E aí ela encontra Riri. Não de propósito. Só acontece.

A conversa entre as duas é… delicada, na verdade. Pra um anime que passa boa parte do tempo sendo caótico e engraçado, esse momento tem uma textura diferente. Lily fala sobre o irmão — sobre como ele é sério, como não ria muito, e sobre como desde que entrou nessa escola voltou pra casa todo dia com história pra contar. Com o rosto animado. Com o nome de uma amiga que tem “um nome bonito e ridículo” segundo ela.


Enquanto isso, Sakuradaimon e Poemu estão novamente detidos, de recuperação de matemática, por algum motivo Poemu não parece se abalar tanto, apenas com o fato de que vai ter de chegar de fininho pra sua irmãzinha não perceber que ela está de recuperação.

Poemu entra na sala. Tudo deu certo, sua irmã não a viu e logo em seguida Sakuradaimon chega, mas pra surpresa dela, Akina e Tasaki também entram na sala. A tarde que era pra ser só os dois, agora virou algo dos quatro.

The Klutzy Class Monitor and the Girl with the Short Skirt Episodio 5 Review os quatro na sala e o encontro que nao aconteceu
The Klutzy Class Monitor and the Girl with the Short Skirt Episodio 5 Review - Férias de Verão, Irmãs Caçulas e o Encontro que não aconteceu 3

Daimo, no fim da visita, menciona com naturalidade que torce para que as duas irmãs entrem na escola no ano seguinte. Porque ficaria mais animado. Ele usa o plural. Mas a razão específica que ele desenvolve verbalmente fala muito mais sobre Poem do que sobre a situação em geral.

E você fica com aquela sensação de que ele vai passar a semana inteira sem perceber o que disse.

E que Poem vai passar a semana inteira pensando em outra coisa qualquer pra não ter que admitir que ouviu.


O episódio 5 de The Klutzy Class Monitor faz algo que poucos romances escolares têm paciência de fazer: ele adiciona uma personagem nova sem esvaziar as que já existem.
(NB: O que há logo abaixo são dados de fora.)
Arginine and proline metabolism - Acidianus ambivalens
KEGG pathway aamb00330
Organism: Acidianus ambivalens (Prokaryotes > Archaea > Thermoproteota > Acidianus)
Class: Metabolism > Amino acid metabolism

[Polyamine biosynthesis, arginine => agmatine => putrescine => spermidine (module M00133, partly present)]
1. L-Arginine => Agmatine. Reaction R00566. No gene of this genome is placed on this step.
2. Agmatine => Putrescine. Agmatine + H2O <=> Putrescine + Urea (R01157, EC 3.5.3.11). Catalysed by agmatinase: D1866_09230, speB (D1866_11200).
3. New starting compound: S-Adenosyl-L-methionine => S-Adenosylmethioninamine. S-Adenosyl-L-methionine + H+ <=> S-Adenosylmethioninamine + CO2 (R00178, EC 4.1.1.50). Catalysed by S-adenosylmethionine decarboxylase: speD (D1866_00665), speD (D1866_01420).
4. S-Adenosylmethioninamine + Putrescine => Spermidine. S-Adenosylmethioninamine + Putrescine <=> 5'-Methylthioadenosine + Spermidine (R01920, EC 2.5.1.16). Catalysed by spermidine synthase: speE (D1866_11930).

[Further reactions]
(S)-1-Pyrroline-5-carboxylate <=> L-Proline. L-Proline + NADP+ <=> (S)-1-Pyrroline-5-carboxylate + NADPH + H+ (R01251, EC 1.5.1.2). Catalysed by pyrroline-5-carboxylate reductase: D1866_09925.
(S)-1-Pyrroline-5-carboxylate <=> L-Proline. L-Proline + NAD+ <=> (S)-1-Pyrroline-5-carboxylate + NADH + H+ (R01248, EC 1.5.1.2). Catalysed by pyrroline-5-carboxylate reductase: D1866_09925.
4-Guanidinobutanoate <=> 4-Aminobutanoate. 4-Guanidinobutanoate + H2O <=> 4-Aminobutanoate + Urea (R01990, EC 3.5.3.7). Catalysed by guanidinobutyrase: speB (D1866_09695).
Creatinine <=> Creatine. Creatinine + H2O <=> Creatine (R01884, EC 3.5.2.10). Catalysed by creatinine amidohydrolase: D1866_08220.
Creatinine => N-Methylhydantoin. Creatinine + H2O <=> N-Methylhydantoin + Ammonia (R02922, EC 3.5.4.21). Catalysed by cytosine/creatinine deaminase: D1866_09435, D1866_09635, D1866_09730, D1866_09750.
N-Methylhydantoin <=> N-Carbamoylsarcosine. ATP + N-Methylhydantoin + 2 H2O <=> ADP + Orthophosphate + N-Carbamoylsarcosine (R03187, EC 3.5.2.14). Catalysed by N-methylhydantoinase A: D1866_07500, D1866_09215; N-methylhydantoinase B: D1866_07495, D1866_09220.
L-1-Pyrroline-3-hydroxy-5-carboxylate => Hydroxyproline. Hydroxyproline + NAD+ <=> L-1-Pyrroline-3-hydroxy-5-carboxylate + NADH + H+ (R03291, EC 1.5.1.2). Catalysed by pyrroline-5-carboxylate reductase: D1866_09925.
L-1-Pyrroline-3-hydroxy-5-carboxylate => Hydroxyproline. Hydroxyproline + NADP+ <=> L-1-Pyrroline-3-hydroxy-5-carboxylate + NADPH + H+ (R03293, EC 1.5.1.2). Catalysed by pyrroline-5-carboxylate reductase: D1866_09925.
L-erythro-4-Hydroxyglutamate => (4R)-4-Hydroxy-2-oxoglutarate. L-erythro-4-Hydroxyglutamate + 2-Oxoglutarate <=> (4R)-4-Hydroxy-2-oxoglutarate + L-Glutamate (R05052, EC 2.6.1.1). Catalysed by aspartate aminotransferase: D1866_01660.
EMBL GEMs Thermodesulfobacterium commune DSM 2178: Lipids
Organism: Thermodesulfobacterium commune DSM 2178
4 reactions and 1 gene.
The model file names no subsystems; reactions are grouped by the subsystem or pathway that their identifiers have in BiGG, VMH, KEGG or MetaCyc.

- Acetyl-CoA + Decanoyl CoA <=> 3-Oxododecanoyl-CoA + CoA in the cytosol. Acetyl CoA C acyltransferase  decanoyl CoA (EC 2.3.1.16), no gene assigned.
- Acetyl-CoA + Dodecanoyl CoA n C120CoA <=> 3-Oxotetradecanoyl-CoA + CoA in the cytosol. Acetyl CoA C acyltransferase  dodecanoyl CoA, no gene assigned.
- NAD+ + Decanoyl CoA <=> Trans-Dec-2-enoyl-CoA + H+ + NADH in the cytosol. Acyl CoA dehydrogenase  decanoyl CoA (EC 1.1.1, 1.3.99.3), encoded by WP_038063601.1.
- NAD+ + Dodecanoyl CoA n C120CoA <=> H+ + NADH + Trans Dodec 2 enoyl CoA in the cytosol. Acyl CoA dehydrogenase  dodecanoyl CoA, encoded by WP_038063601.1.
Calvin cycle in Bradyrhizobium lablabi

Class: Carbohydrate biosynthesis. Proteins placed by automatic annotation (unreviewed entries).

Member: fructose-bisphosphate aldolase (EC 4.1.2.13). Genes: CQ14_29025 (A0A0R3M798), CQ14_19960 (A0A0R3N8N6), SAMN05444159_2821 (A0A1M6QXR9)
  beta-D-fructose 1,6-bisphosphate = D-glyceraldehyde 3-phosphate + dihydroxyacetone phosphate [RHEA:14729]
Organism: Phaeobacter italicus. Proteins placed by automatic annotation (unreviewed entries).

Other members. Genes: fba (NIT7321_02884, A0A0H5D477)

Pathway: Calvin cycle (carbohydrate biosynthesis) in Phaeobacter italicus.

Lily/Kohina chega com uma história própria — irmã dorminhoca, atleta de verdade, socialmente direta de um jeito que vai colidir com pelo menos quatro personagens principais em algum momento — e já no primeiro episódio você sente que ela pertence a esse mundo.
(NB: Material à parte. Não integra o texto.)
Organism: Dialister massiliensis Marseille-P5638, genome GCF_900343095.1 (Negativicutes); 5 of 16 orthologous groups of one pathway present.

- RpoA, DNA-directed RNA polymerase, alpha subunit/40 kD subunit (COG0202): DHT67_RS09375 (WP_022382703.1, 330 aa)
- RpoB, DNA-directed RNA polymerase, beta subunit/140 kD subunit (COG0085): DHT67_RS03845 (WP_108850915.1, 1257 aa)
- RpoC, DNA-directed RNA polymerase, beta' subunit/160 kD subunit (COG0086): DHT67_RS03840 (WP_108849984.1, 1378 aa)
- RpoD, DNA-directed RNA polymerase, sigma subunit (sigma70/sigma32) (COG0568): DHT67_RS01110 (WP_022382073.1, 378 aa), DHT67_RS04460 (WP_108850048.1, 401 aa)
- RpoZ, DNA-directed RNA polymerase, subunit K/omega (COG1758): DHT67_RS01535 (WP_022382245.1, 66 aa)
Not found in this genome: RpoE (COG1595), RpoE (COG3343), RpoEps (COG5503), RpoF (COG1460), RpoN (COG1508), FliA (COG1191), RPB5 (COG2012), RPB7 (COG1095), RPB9 (COG1594), RPB11 (COG1761), RPC10 (COG1996)

Pathway or system: RNA polymerase.
L-threonine degradation via oxydo-reductase pathway in Rhizobium azibense

Class: Amino-acid degradation. Proteins placed by automatic annotation (unreviewed entries).

Sub-pathway: glycine from L-threonine
Step 1 of 2: L-threonine 3-dehydrogenase (EC 1.1.1.103). Genes: tdh (EV130_10595, A0A4R3S126)
  L-threonine + NAD(+) = (2S)-2-amino-3-oxobutanoate + NADH + H(+) [RHEA:13161]
Step 2 of 2: glycine C-acetyltransferase (EC 2.3.1.29). Genes: kbl (EV130_10594, A0A4R3QSX7)
  glycine + acetyl-CoA = (2S)-2-amino-3-oxobutanoate + CoA [RHEA:20736]
Organism: Aeromonas cavernicola. Proteins placed by automatic annotation (unreviewed entries).

Sub-pathway: glycine from L-threonine
Step 1 of 2: L-threonine 3-dehydrogenase (EC 1.1.1.103). Genes: tdh (CUC53_02555, A0A2H9U8G2)
  L-threonine + NAD(+) = (2S)-2-amino-3-oxobutanoate + NADH + H(+) [RHEA:13161]
Step 2 of 2: glycine C-acetyltransferase (EC 2.3.1.29). Genes: kbl (CUC53_02560, A0A2H9U8B9)
  glycine + acetyl-CoA = (2S)-2-amino-3-oxobutanoate + CoA [RHEA:20736]

Pathway: L-threonine degradation via oxydo-reductase pathway (amino-acid degradation) in Aeromonas cavernicola.
L-threonine degradation via oxydo-reductase pathway in Antarctobacter albus

Class: Amino-acid degradation. Proteins placed by automatic annotation (unreviewed entries).

Sub-pathway: glycine from L-threonine
Step 1 of 2: L-threonine 3-dehydrogenase (EC 1.1.1.103). Genes: tdh (OA50_04865, A0A0B3RH70)
  L-threonine + NAD(+) = (2S)-2-amino-3-oxobutanoate + NADH + H(+) [RHEA:13161]
Step 2 of 2: glycine C-acetyltransferase (EC 2.3.1.29). Genes: kbl (OA50_04866, A0A0B3S1W9)
  glycine + acetyl-CoA = (2S)-2-amino-3-oxobutanoate + CoA [RHEA:20736]
L-threonine degradation via oxydo-reductase pathway in Glaciimonas soli

Class: Amino-acid degradation. Proteins placed by automatic annotation (unreviewed entries).

Sub-pathway: glycine from L-threonine
Step 2 of 2: glycine C-acetyltransferase (EC 2.3.1.29). Genes: kbl (GEV47_14710, A0A843YVA7)
  glycine + acetyl-CoA = (2S)-2-amino-3-oxobutanoate + CoA [RHEA:20736]
Pyruvate metabolism in Alysiella crassa DSM 2578
Subsystem of EMBL GEMs Alysiella crassa DSM 2578, a genome-scale metabolic model of Alysiella crassa DSM 2578. It holds 7 reactions and 6 genes.
The model file names no subsystems; reactions are grouped by the subsystem or pathway that their identifiers have in BiGG, VMH, KEGG or MetaCyc.

reaction | equation | compartment | EC | gene rule | PMID
ACKr: Acetate kinase | Acetate + ATP <=> Acetyl phosphate + ADP | cytosol | 2.7.2.15 | WP_034290645.1 | -
PTAr: Phosphotransacetylase | Acetyl-CoA + Phosphate <=> Acetyl phosphate + CoA | cytosol | 2.3.1.8 | WP_034292581.1 | -
ALR3: Aldose reductase (acetol) | Acetol + H+ + NADPH => (S)-Propane-1,2-diol + NADP+ | cytosol | - | - | -
LALDO: D-Lactaldehyde NAD+ oxidoreductase (glutathione-formylating) | Reduced glutathione + D-Lactaldehyde + NAD+ <=> H+ + (R)-S-Lactoylglutathione + NADH | cytosol | - | WP_034294339.1 | -
LDH_D: D-lactate dehydrogenase | D-Lactate + NAD+ <=> H+ + NADH + Pyruvate | cytosol | 1.1.1.28 | WP_034293539.1 | -
OAADC: Oxaloacetate decarboxylase | H+ + Oxaloacetate => CO2 + Pyruvate | cytosol | 4.1.1.3 | WP_034296578.1 | -
SUCOAACTr: Succinyl-CoA:acetate CoA transferase | Acetate + Succinyl-CoA <=> Acetyl-CoA + Succinate | cytosol | 2.8.3.18 | WP_034290815.1 | -

Genes: WP_034290645.1, WP_034294339.1, WP_034293539.1, WP_034296578.1, WP_034292581.1, WP_034290815.1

Além disso, o episódio abre espaço pra uma cena de Hōmu que é pequena mas importante: ela, no corredor, sozinha por um segundo, ouvindo sobre si mesma através da irmã de Lily sem saber que está ouvindo. Sem saber que é ela. E continuando o dia normalmente.

Que é exatamente o que Hōmu faria.


🔥 THE KLUTZY CLASS MONITOR AND THE GIRL WITH THE SHORT SKIRT — EPISÓDIO 5

O que a série realmente faz é usar a comédia como véu fino o suficiente pra você ver tudo que está embaixo — os sentimentos não ditos, os padrões que as pessoas carregam sem perceber, as pequenas revelações que acontecem quando ninguém está prestando atenção.

E o que isso significa é que você ri, mas você também sente. E quando o episódio acaba, você não sabe bem onde um termina e o outro começa.